Filter the listing and keep only the lines with the word "PCNA".

##### INPUT DATA

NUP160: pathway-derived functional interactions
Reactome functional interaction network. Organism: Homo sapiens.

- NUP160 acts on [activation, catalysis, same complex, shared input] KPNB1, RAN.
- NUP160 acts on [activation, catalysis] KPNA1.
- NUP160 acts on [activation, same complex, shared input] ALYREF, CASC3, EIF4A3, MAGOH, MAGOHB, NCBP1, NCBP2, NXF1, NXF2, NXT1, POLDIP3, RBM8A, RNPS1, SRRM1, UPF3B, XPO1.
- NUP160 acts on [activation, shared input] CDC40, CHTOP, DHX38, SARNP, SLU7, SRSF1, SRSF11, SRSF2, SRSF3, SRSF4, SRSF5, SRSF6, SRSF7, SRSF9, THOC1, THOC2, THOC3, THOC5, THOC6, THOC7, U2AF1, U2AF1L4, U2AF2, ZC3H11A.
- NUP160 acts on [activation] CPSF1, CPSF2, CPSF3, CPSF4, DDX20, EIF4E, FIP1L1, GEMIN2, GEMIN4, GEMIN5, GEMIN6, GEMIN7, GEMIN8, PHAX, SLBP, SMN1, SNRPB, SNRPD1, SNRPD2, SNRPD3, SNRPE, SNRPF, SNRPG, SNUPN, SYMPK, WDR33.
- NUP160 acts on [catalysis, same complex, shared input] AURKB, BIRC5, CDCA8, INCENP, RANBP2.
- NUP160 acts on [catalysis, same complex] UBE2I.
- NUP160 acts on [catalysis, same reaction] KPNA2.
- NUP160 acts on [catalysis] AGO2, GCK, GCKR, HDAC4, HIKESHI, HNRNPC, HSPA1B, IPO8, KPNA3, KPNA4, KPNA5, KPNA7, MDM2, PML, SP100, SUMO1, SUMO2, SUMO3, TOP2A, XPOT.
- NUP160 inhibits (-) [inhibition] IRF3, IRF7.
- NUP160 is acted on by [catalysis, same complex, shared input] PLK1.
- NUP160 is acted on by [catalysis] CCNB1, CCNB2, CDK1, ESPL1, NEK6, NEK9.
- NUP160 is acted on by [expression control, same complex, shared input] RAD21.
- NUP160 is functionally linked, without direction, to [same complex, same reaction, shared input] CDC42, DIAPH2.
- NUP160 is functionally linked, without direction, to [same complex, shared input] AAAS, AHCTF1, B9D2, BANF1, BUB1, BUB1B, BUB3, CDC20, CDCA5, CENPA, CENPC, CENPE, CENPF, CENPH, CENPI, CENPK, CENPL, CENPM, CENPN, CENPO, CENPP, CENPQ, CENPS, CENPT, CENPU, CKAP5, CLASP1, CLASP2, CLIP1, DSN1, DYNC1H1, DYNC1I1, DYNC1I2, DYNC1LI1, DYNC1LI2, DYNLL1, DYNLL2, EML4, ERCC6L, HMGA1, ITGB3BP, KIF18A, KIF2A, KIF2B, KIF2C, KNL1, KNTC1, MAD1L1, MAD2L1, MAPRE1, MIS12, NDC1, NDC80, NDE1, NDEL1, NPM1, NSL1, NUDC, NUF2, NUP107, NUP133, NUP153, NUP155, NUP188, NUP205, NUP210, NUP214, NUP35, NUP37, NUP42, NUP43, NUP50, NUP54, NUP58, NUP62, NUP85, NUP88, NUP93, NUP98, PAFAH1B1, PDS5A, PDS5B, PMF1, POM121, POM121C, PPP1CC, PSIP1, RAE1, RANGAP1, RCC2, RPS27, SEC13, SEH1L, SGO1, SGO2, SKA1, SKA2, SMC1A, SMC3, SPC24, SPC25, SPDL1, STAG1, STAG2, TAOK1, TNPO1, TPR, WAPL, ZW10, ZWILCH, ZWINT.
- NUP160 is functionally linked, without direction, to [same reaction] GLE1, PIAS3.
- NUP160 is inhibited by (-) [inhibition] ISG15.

##########
##### INPUT DATA

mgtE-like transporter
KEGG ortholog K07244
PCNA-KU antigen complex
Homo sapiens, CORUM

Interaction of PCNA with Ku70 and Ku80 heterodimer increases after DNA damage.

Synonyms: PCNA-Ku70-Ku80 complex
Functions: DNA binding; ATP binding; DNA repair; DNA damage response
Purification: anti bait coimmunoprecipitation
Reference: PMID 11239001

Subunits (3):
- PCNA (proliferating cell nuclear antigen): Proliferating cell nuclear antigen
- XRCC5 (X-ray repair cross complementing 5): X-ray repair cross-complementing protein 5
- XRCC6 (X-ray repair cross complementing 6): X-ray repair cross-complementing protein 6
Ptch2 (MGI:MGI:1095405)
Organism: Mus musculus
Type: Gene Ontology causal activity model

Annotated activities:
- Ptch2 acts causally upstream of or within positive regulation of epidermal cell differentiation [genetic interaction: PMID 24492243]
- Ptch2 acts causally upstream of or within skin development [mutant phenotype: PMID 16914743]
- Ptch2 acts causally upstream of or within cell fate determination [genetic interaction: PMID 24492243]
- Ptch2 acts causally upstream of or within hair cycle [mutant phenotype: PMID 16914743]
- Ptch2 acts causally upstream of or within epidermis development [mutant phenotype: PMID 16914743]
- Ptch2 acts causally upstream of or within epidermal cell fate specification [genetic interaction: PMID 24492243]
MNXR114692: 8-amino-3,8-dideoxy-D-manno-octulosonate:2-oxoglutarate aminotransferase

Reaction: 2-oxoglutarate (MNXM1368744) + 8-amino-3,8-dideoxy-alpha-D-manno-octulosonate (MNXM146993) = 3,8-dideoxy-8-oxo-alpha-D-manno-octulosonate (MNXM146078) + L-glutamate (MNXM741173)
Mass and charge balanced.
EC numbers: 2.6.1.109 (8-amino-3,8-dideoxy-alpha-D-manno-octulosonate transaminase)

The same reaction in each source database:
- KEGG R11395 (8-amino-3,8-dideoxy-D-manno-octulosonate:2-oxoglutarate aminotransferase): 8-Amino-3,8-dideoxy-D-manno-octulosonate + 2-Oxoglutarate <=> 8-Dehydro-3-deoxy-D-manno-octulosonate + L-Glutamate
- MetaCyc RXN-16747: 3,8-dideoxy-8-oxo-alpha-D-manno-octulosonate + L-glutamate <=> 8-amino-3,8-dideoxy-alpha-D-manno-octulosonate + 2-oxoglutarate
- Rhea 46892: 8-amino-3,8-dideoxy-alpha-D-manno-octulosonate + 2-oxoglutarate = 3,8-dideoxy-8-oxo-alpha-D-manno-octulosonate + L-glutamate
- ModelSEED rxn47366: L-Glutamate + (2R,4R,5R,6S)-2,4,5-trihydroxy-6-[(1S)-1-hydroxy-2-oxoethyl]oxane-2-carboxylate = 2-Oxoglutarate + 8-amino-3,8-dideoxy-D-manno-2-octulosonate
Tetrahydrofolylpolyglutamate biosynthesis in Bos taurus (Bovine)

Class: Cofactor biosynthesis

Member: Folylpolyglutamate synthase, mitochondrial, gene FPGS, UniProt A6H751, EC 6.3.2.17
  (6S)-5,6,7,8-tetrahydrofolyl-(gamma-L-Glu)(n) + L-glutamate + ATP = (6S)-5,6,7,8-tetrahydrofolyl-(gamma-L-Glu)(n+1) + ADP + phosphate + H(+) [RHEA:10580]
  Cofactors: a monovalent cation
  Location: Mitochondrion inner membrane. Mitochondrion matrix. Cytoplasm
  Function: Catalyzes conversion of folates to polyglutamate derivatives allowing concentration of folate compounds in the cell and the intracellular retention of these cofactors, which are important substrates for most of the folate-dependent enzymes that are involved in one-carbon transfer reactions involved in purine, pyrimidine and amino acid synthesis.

##########

» **RESPONSE**:
PCNA-KU antigen complex
Interaction of PCNA with Ku70 and Ku80 heterodimer increases after DNA damage.
Synonyms: PCNA-Ku70-Ku80 complex
- PCNA (proliferating cell nuclear antigen): Proliferating cell nuclear antigen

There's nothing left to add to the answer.